Le metriche di Google che misurano la qualità dell'esperienza utente: velocità di caricamento, interattività e stabilità visiva.

Illustrazione di un sito web veloce con metriche di performance
Indice dei contenuti
Aggiornato: Aprile 2026 11 min di lettura

Cosa sono i Core Web Vitals

I Core Web Vitals sono un insieme di metriche definite da Google per misurare la qualità dell'esperienza utente su un sito web. Introdotti nel 2020 e diventati fattore di ranking nel 2021, sono parte integrante della SEO Tecnica e hanno un impatto diretto sul posizionamento organico.

Punti chiave

  • I Core Web Vitals misurano tre dimensioni dell'esperienza: velocità di caricamento (LCP), interattività (INP) e stabilità visiva (CLS).
  • Da marzo 2024 l'INP ha sostituito il FID come metrica ufficiale di interattività.
  • Google valuta i siti sui dati di campo (utenti reali, 75esimo percentile), non sui dati di laboratorio.
  • Le soglie "Buono" sono: LCP ≤ 2,5s, INP ≤ 200ms, CLS ≤ 0,1.
  • Ottimizzare i CWV migliora insieme posizionamento, conversioni ed esperienza utente.

I Core Web Vitals si concentrano su tre aspetti fondamentali dell'esperienza utente:

  • Velocità di caricamento (LCP)
  • Interattività (INP)
  • Stabilità visiva (CLS)

Queste metriche fanno parte del più ampio sistema di segnali "Page Experience" che Google utilizza per valutare la qualità complessiva di una pagina, insieme a HTTPS, assenza di interstitial invasivi e compatibilità mobile.

"I Core Web Vitals rappresentano il modo in cui Google traduce la qualità dell'esperienza utente in metriche misurabili e actionable.
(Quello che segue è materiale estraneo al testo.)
A KEGG organism pathway
Organism: Marinobacter nauticus ATCC 49840 (Prokaryotes > Bacteria > other Gammaproteobacteria > Marinobacter)

Reactions
* Acrylic acid => Propenoyl-CoA. Acetyl-CoA + Acrylic acid <=> Acetate + Propenoyl-CoA (R05509, EC 2.8.3.12). Catalysed by glutaconate CoA-transferase, subunit A: catI (MARHY0272); glutaconate CoA-transferase, subunit B: catJ (MARHY0271).
* Acrylamide => Acrylic acid. Acrylic acid + Ammonia <=> Acrylamide + H2O (R05551, EC 3.5.1.4). Catalysed by amidase: nylA (MARHY0186), MARHY1185, amiE (MARHY3811).
* 2-Phenylacetamide => Phenylacetic acid. 2-Phenylacetamide + H2O <=> Phenylacetic acid + Ammonia (R02540, EC 3.5.1.4). Catalysed by amidase: nylA, MARHY1185, amiE.

Name of this pathway: Styrene degradation - Marinobacter nauticus ATCC 49840
KEGG pathway mhc00643
Class: Metabolism > Xenobiotics biodegradation and metabolism
One subsystem of EMBL GEMs Carboxydothermus pertinax Ug1, a genome-scale metabolic model of Carboxydothermus pertinax Ug1: 4 reactions and 4 genes.
The model file names no subsystems; reactions are grouped by the subsystem or pathway that their identifiers have in BiGG, VMH, KEGG or MetaCyc.

reaction | equation | compartment | EC | gene rule | PMID
Malic enzyme (NAD) | L-Malate + NAD+ -> CO2 + NADH + Pyruvate | cytosol | 1.1.1.39 | WP_075860009.1 | -
Malic enzyme (NADP) | L-Malate + NADP+ -> CO2 + NADPH + Pyruvate | cytosol | 1.1.1.40 | WP_075860009.1 | -
Inorganic diphosphatase | H2O + Diphosphate -> H+ + 2 Phosphate | cytosol | 3.6.1.1 | WP_075859007.1 or WP_075859533.1 or WP_075860401.1 | -
Inorganic triphosphatase | H2O + Inorganic triphosphate -> H+ + Phosphate + Diphosphate | cytosol | 3.6.1.25 | WP_075859007.1 or WP_075860401.1 | -

Subsystem: Anaplerotic Reactions
A KEGG organism pathway
Organism: Candidatus Marifrigoribacter sp. Uisw_064 (Prokaryotes > Bacteria > Bacteroidota > Marifrigoribacter)
Only part of this genome's gene assignments is listed here.

## Reactions
- UDP-N-acetyl-alpha-D-glucosamine => UDP-3-O-(3-hydroxytetradecanoyl)-N-acetylglucosamine. (3R)-3-Hydroxytetradecanoyl-[acyl-carrier protein] + UDP-N-acetyl-alpha-D-glucosamine <=> Acyl-carrier protein + UDP-3-O-(3-hydroxytetradecanoyl)-N-acetylglucosamine (R04567, EC 2.3.1.129). Catalysed by UDP-N-acetylglucosamine acyltransferase: lpxA (ABXT64_11985).

Name of this pathway: Lipopolysaccharide biosynthesis - Candidatus Marifrigoribacter sp. Uisw_064
KEGG pathway maui00540
Class: Metabolism > Glycan biosynthesis and metabolism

Un sito veloce e stabile non solo si posiziona meglio, ma converte di più."

LCP: Largest Contentful Paint

Il Largest Contentful Paint (LCP) misura il tempo necessario per rendere visibile l'elemento di contenuto più grande nel viewport della pagina. Questo elemento è tipicamente un'immagine hero, un video o un blocco di testo prominente.

Valutazione LCP Colore
Buono ≤ 2,5 secondi Verde
Migliorabile 2,5 - 4,0 secondi Arancione
Scarso > 4,0 secondi Rosso

Le cause più comuni di un LCP lento includono tempi di risposta del server elevati, risorse CSS e JavaScript che bloccano il rendering, tempi di caricamento delle immagini e rendering lato client. La velocità del sito è strettamente legata al miglioramento dell'LCP.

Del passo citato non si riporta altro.